*** Opening Supplied material ***

Disease: renal artery obstruction
Species: Rattus norvegicus
Database: Alliance of Genome Resources disease annotations
Description: Narrowing or occlusion of the RENAL ARTERY or arteries. It is due usually to ATHEROSCLEROSIS; FIBROMUSCULAR DYSPLASIA; THROMBOSIS; EMBOLISM, or external pressure. The reduced renal perfusion can lead to renovascular hypertension (HYPERTENSION, RENOVASCULAR).
Identifier: DOID:2972
Synonyms: Renal Artery Obstructions; Renal Artery Stenoses; Renal Artery Stenosis
Parent terms: is a renal artery disease; is a kidney disease; is a Arterial Occlusive Diseases
Evidence codes: IEA electronic annotation; IEP expression pattern

Associated genes (3):
- Apoc3 (apolipoprotein C3): marker via orthology, IEA based on APOC3 (Hsa)
- Sod1 (superoxide dismutase 1): marker, IEP PMID:17959751
- Cd40 (CD40 molecule): marker via orthology, IEA based on CD40 (Hsa)
Organism: Macaca mulatta
Source: Gene Ontology annotations
Aspect: biological process
Evidence codes: IEA electronic annotation

Genes annotated directly (2):
- GIP (gastric inhibitory polypeptide): involved in, IEA
- GIPR (gastric inhibitory polypeptide receptor): involved in, IEA

GO term: gastric inhibitory peptide signaling pathway
A G protein-coupled receptor signaling pathway initiated by gastric inhibitory peptide (GIP) binding to its receptor on the surface of a target cell, and ending with the regulation of a downstream cellular process, e.g. transcription.
Identifier: GO:0038192
Synonyms: gastric inhibitory polypeptide receptor signaling pathway; GIP signaling; glucose-dependent insulinotropic polypeptide signaling
Parent terms: is a G protein-coupled receptor signaling pathway
Set: SALL4 18804426 ChIP-ChIP XEN Mouse
Species: Mus musculus
Database: Enrichr library ChEA 2022
Study: PMID:18804426
Set type: target genes near binding peaks of a transcription factor in ChIP experiments
Resource: https://maayanlab.cloud/chea3/

Genes (693):
Aak1 Aard Abcc5 Abcc6 Abcd3 Abhd4 Abt1 Acp1 Acsl5 Acvr1 Adam19 Adpgk Adprhl1 Adrb3 Aebp2 Agpat4 Ahctf1 Ahdc1 Akap8l Aldh1a1 Aldh6a1 Aloxe3 Alpk3 Ambp Ank2
Ank3 Ankfy1 Ankrd1 Ankrd42 Anln Ap1g1 Ap1s1 Aplp2 Apoc1 Aptx Aqp11 Aqp8 Arfgap1 Arfip2 Arhgap12 Arhgap17 Arhgap28 Arhgdib Arid3b Arid5b Arl8b Asah1 Asns Asph Asxl1
Asxl2 Atp6v0a1 Atp6v1g3 Rad54l B3gnt5 B4galt5 B4galt6 Baalc Bach2 Bag2 Baiap2l1 Bbx Bcam Bcat2 Bcl10 Bcl2l1 Bmp2k Bmper Bnip3 Bnip3l Btc Btg2 Btn2a2 Bub1 C3ar1
C9 Cables2 Cacna1d Cald1 Capn6 Carhsp1 Casq2 Cat Ccdc50 Ccdc63 Ccna2 Ccnl2 Ccnt2 Cdc6 Cdc7 Cdca7 Cdk2 Cdk5r1 Cdkn1b Cdkn2a Cebpb Chchd3 Chek1 Chic2 Chmp4b
Chmp7 Cited2 Clcn2 Clcn3 Clcn5 Clic6 Cln8 Clnk Cltc Cmtm7 Cnn3 Col1a2 Col27a1 Col4a1 Col4a2 Commd10 Cpa2 Cpeb2 Cpox Cpsf3 Creb3 Crlf3 Crtap Cst3 Cstf2
Cttnbp2nl Cuedc1 Cul1 Cxcl11 Cyp4x1 Cys1 Dab2 Ddah1 Ddx3x Dek Dennd2a Dhrs3 Dhx35 Dkkl1 Dmrta2 Dnajb6 Dnajc10 Dnase1 Dock8 Dok2 Dpm1 Dpp4 Drc8 Dstn Dusp9
Dync1h1 Dyrk3 E2f1 Ect2 Eda Eda2r Edn1 Efna1 Efna4 Efnb1 Efnb2 Egf Egfl7 Ehbp1 Ehd1 Eif5 Elavl4 Elf3 Elmod1 Elovl1 Elovl5 Emb Eml4 Enah Enpep
Etf1 Ets2 Ezh2 F3 Fads6 Fahd1 Fank1 Fasn Fbl Fbxl14 Fbxl19 Fbxo15 Fbxo34 Fbxw7 Fcer1g Fcrl1 Fem1b Fgd3 Fgd4 Fgf10 Fgf3 Fgf7 Fgfr3 Fgfr4 Fhad1
Fignl1 Fkbp1a Flcn Fndc3b Folr1 Fosl2 Foxc1 Foxe1 Foxe3 Frzb Fscn1 Fst Fxyd1 Rufy3 Fzd3 Gab2 Gadd45a Gadd45g Gata4 Gata6 Gbp5 Gbx2 Gcnt1 Gcnt2 Ghr
Gipc2 Gja1 Gna13 Gng5 Gnptab Gopc Gorasp2 Gpc6 Gpr146 Gpr4 Gprc6a Gpx7 Gsta4 Gstm5 Gtf2h5 Habp2 Hes1 Hey1 Hivep1 Hk2 Hmbs Hmg20a Hmox1 Homer2 Hoxa1
Hs6st2 Hspe1 Ifnk Igsf11 Igsf6 Il6 Il6st Insig2 Insrr Ipmk Irf2 Irx5 Itga3 Itm2b Itsn2 Ivns1abp Jak2 Junb Kbtbd3 Kcna3 Kcnb1 Kcnc1 Kcnh2 Kcnip4 Kcnk13
Kcnq5 Kctd9 Kif21a Kifc3 Klb Klf3 Klf5 Klf6 Klhdc1 Klhdc3 Kti12 Ktn1 L3mbtl3 Lama1 Lama4 Lats2 Ldb1 Leap2 Leprot Lgals3 Lgi4 Lhfpl2 Lim2 Lipg Liph
Litaf Lmbr1 Loxl2 Lpin1 Lrig3 Lrp4 Lrpap1 Lrrc36 Lrrc39 Lrrc56 Lrrc61 Lsm8 Lta4h Lypla1 Mafk Map2k4 Map3k1 Map3k2 Map3k3 Mapk1 Mapkapk3 Mapre2 Mastl Mbtps2 Mchr1
Mcm10 Me2 Med6 Meis1 Minpp1 Mkln1 Mmaa Mmp13 Mro Mrpl45 Mrps17 Mrps31 Msgn1 Msh5 Msh6 Msra Msx2 Mtpn Mtss1 Mttp Muc6 Mybl2 Mycn Myh7 Myo6
Myrip Nadk Nck2 Nckap1 Ncoa4 Ndfip1 Ndrg2 Nefl Nek7 Nell2 Nexn Nf1 Nfatc2 Nrf1 Nfia Nfib Nfya Ngly1 Nhej1 Nherf4 Nid1 Nid2 Nkg7 Nmt2 Nostrin
Npas2 Nphp3 Nptxr Nr5a2 Hrg Nrxn2 Nsmaf Nsun2 Nuak1 Nudt4 Ogt Oit3 Opa3 Id3 Orm1 Ormdl3 Osbpl6 Oxr1 P4ha1 P4ha2 Pafah1b3 Paics Pam Pard3 Pard6b
Parp12 Parp16 Pcdhb16 Pcdhga6 Pcmtd2 Pcyt1b Pde1b Pde3b Pde4dip Pde6c Pde8a Pdgfra Pdia5 Pdlim1 Pelo Per2 Pfkfb3 Pgk1 Pgm1 Phldb2 Pigr Pik3cb Pitx2 Pkd1l2 Pkia
Pkn1 Plat Plaur Plekha2 Plekha6 Plekhf1 Plekhg3 Plk2 Pln Plscr1 Pmm2 Pnma1 Pnrc1 Pnrc2 Podxl Polg Polr2h Pou2f1 Ppa2 Ppm1a Ppm1d Ppp1r10 Ppp1r16b Ppp1r2 Ppp1r9a
Ppp2cb Prdx1 Prdx6 Prkce Prkci Pros1 Prps2 Prrg4 Prss23 Ptk6 Ptp4a1 Ptp4a2 Ptpn12 Ptpn14 Ptprb Pum1 Pura Pycr2 Rab11fip5 Rab17 Rab21 Rab30 Rab3il1 Rab5a Rabep1
Rabgap1 Rabggtb Rad52 Ranbp9 Rap1a Rap1gds1 Rap2b Rarb Rbbp5 Rbbp7 Rbms2 Rbpms Rcn1 Rcbtb1 Rdm1 Reep1 Ret Rfk Rfxap Rgl1 Rgn Rgs4 Rhof Rhoq Ripk2
Rnase4 Rnase6 RNASET2 Rnd2 Rnf170 Rnf24 Rnf38 Rnf43 Robo2 Rpia Rpl31 Rps20 Rps6ka6 Rrn3 Rybp S100a1 S100g Sall1 Sall4 Sash1 Satb2 Scgb3a1 Sdad1 Sdc4 Sec14l1
Sec24b Sema4g Serpinh1 Sesn2 Sesn3 Setd5 Wbp4 Sft2d2 Sftpd Sh2d4b Sh3bp4 Shoc2 Six1 Slbp Slc12a6 Slc23a1 Slc25a17 Slc25a36 Slc2a1 Slc34a2 Slc36a4 Slc38a2 Slc39a10 Slc39a14 Slc39a8
Slc43a2 Slc43a3 Slc44a1 Slc44a3 Slc7a6 Slc7a7 Slco4c1 Smad5 Smoc1 Snrpd3 Snx16 Snx2 Snx30 Soat1 Socs3 Sorbs3 Sox17 Sox5 Sox7 Sp1 Spa17 Spock1 Spon2 Spred1 Spry2
Spsb1 Spsb2 Srbd1 Add1 Srebf1 Ssbp3 Sstr4 Stag1 Stard13 Stard4 Stat3 Stil Stim1 Stk17b Stk3 Stk38l Stmn1 Stoml2 Stra6 Strn3 Stx3 Stxbp6 Suclg2 Sulf1 Sult1e1 Supt4a
Susd3 Suv39h1 Syncrip Taf7 Tagln2 Tbc1d1 Tbc1d15 Tbcc Tbl1x Tbl1xr1 Tbr1 Tbx19 Tbx3 Tceal8 Tcerg1l Tcf15 Tcf21 Tek Polk Tex2 Tfpi Thbd Timeless Timp3 Tln1
Tlr4 Tmc7 Tmco1 Tmem144 Tmem71 Tmem86b Tmem9 Tnfrsf1b Tnfrsf21 Tnks Top1 Tor1aip2 Tpp2 Tram2 Trib1 Trim25 Trim28 Trpm2 Tsn Tspan8 Tspan9 Tspyl1 Ttk Ttr Uap1
Ubb Ube2d1 Ube2e3 Ube2h Ube2j1 Ube3c Ubl3 Ucp2 Unc5b Uqcrfs1 Usp13 Usp3 Usp53 Utrn Vamp4 Vamp8 Vangl1 Vcpip1 Vgll1 Vim Vit Vkorc1l1 Vps4b Wdr45 Wdr74
Wee1 Wnk1 Wnt4 Wwc2 Yap1 Ythdf3 Zbtb16 Zbtb37 Zbtb39 Zdhhc15 Zfp42 Zfp62 Zmynd11 Zswim3 Zswim5 Zyx Zzz3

*** Closing Supplied material ***

§ **Problem statement**:
Check each line of the listing above for the string "Identifier", then report only how many lines have it.

§ **Answer box**:
2